* [Description of the task]:
Output the data word for word. Begin at its first line and end at the line with "which results in increased oxidation of IPO8".

* [Dataset records]:
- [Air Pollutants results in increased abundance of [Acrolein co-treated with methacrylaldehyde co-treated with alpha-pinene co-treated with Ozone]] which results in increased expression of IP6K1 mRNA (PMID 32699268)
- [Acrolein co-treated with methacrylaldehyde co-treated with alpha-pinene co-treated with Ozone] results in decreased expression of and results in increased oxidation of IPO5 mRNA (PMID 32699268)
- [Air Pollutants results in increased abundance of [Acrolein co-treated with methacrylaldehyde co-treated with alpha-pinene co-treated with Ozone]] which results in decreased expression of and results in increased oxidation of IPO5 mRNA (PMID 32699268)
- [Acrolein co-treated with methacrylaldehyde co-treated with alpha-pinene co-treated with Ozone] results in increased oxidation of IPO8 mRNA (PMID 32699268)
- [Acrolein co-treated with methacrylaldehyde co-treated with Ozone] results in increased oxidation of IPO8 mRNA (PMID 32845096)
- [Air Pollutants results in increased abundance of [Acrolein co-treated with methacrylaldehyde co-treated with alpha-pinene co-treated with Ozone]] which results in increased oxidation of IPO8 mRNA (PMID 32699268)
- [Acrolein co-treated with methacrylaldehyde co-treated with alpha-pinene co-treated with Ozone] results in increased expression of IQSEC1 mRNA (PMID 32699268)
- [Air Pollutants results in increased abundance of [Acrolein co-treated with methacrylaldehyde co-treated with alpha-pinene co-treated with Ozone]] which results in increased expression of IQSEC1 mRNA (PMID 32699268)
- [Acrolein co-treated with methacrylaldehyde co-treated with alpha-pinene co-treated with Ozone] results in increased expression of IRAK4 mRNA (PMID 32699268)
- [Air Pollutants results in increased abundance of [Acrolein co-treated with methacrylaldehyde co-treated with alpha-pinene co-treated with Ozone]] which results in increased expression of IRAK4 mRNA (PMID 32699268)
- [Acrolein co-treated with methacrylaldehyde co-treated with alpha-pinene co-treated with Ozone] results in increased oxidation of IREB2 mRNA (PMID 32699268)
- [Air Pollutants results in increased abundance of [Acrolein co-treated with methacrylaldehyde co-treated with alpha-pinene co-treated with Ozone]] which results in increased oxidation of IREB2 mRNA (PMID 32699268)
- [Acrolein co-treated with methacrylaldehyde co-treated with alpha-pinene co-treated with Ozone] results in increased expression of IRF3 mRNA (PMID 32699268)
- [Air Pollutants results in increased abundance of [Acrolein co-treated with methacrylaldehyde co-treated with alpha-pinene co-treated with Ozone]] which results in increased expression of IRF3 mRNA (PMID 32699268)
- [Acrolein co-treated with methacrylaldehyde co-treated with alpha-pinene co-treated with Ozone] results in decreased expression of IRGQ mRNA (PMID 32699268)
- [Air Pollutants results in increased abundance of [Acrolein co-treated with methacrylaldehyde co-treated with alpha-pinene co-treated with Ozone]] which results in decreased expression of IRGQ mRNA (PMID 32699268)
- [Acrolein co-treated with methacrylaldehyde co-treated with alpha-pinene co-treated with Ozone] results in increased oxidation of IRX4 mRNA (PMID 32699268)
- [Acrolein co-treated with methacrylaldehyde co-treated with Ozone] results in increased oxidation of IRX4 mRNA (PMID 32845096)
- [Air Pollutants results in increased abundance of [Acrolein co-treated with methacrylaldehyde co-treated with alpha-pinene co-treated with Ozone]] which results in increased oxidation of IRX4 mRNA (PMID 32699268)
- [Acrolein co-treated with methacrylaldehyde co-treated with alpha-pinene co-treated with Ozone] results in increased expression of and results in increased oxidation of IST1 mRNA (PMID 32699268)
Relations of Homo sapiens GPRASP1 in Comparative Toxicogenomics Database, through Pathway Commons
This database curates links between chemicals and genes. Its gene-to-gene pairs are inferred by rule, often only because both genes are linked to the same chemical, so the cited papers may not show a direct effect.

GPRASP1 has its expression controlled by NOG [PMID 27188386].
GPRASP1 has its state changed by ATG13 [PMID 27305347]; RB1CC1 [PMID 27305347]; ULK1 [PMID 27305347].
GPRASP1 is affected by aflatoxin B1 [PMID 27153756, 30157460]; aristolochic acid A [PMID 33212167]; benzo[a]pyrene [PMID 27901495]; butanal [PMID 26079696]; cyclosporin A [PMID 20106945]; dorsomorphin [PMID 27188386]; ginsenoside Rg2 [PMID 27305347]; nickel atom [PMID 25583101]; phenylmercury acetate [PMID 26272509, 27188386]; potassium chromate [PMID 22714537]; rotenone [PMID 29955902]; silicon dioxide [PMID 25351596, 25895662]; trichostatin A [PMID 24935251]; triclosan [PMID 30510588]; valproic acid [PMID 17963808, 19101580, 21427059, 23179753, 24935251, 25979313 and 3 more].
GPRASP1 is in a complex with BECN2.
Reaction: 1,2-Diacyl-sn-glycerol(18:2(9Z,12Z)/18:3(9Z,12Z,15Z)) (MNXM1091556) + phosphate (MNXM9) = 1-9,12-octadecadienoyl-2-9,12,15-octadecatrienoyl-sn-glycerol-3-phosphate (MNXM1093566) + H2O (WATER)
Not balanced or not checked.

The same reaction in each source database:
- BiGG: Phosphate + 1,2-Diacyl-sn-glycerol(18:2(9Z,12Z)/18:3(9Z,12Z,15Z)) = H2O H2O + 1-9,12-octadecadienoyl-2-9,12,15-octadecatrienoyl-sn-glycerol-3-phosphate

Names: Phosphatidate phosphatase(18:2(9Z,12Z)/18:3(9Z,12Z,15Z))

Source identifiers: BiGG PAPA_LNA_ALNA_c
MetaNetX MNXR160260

* [Answer section]:
- [Air Pollutants results in increased abundance of [Acrolein co-treated with methacrylaldehyde co-treated with alpha-pinene co-treated with Ozone]] which results in increased expression of IP6K1 mRNA (PMID 32699268)
- [Acrolein co-treated with methacrylaldehyde co-treated with alpha-pinene co-treated with Ozone] results in decreased expression of and results in increased oxidation of IPO5 mRNA (PMID 32699268)
- [Air Pollutants results in increased abundance of [Acrolein co-treated with methacrylaldehyde co-treated with alpha-pinene co-treated with Ozone]] which results in decreased expression of and results in increased oxidation of IPO5 mRNA (PMID 32699268)
- [Acrolein co-treated with methacrylaldehyde co-treated with alpha-pinene co-treated with Ozone] results in increased oxidation of IPO8 mRNA (PMID 32699268)
- [Acrolein co-treated with methacrylaldehyde co-treated with Ozone] results in increased oxidation of IPO8 mRNA (PMID 32845096)
- [Air Pollutants results in increased abundance of [Acrolein co-treated with methacrylaldehyde co-treated with alpha-pinene co-treated with Ozone]] which results in increased oxidation of IPO8 mRNA (PMID 32699268)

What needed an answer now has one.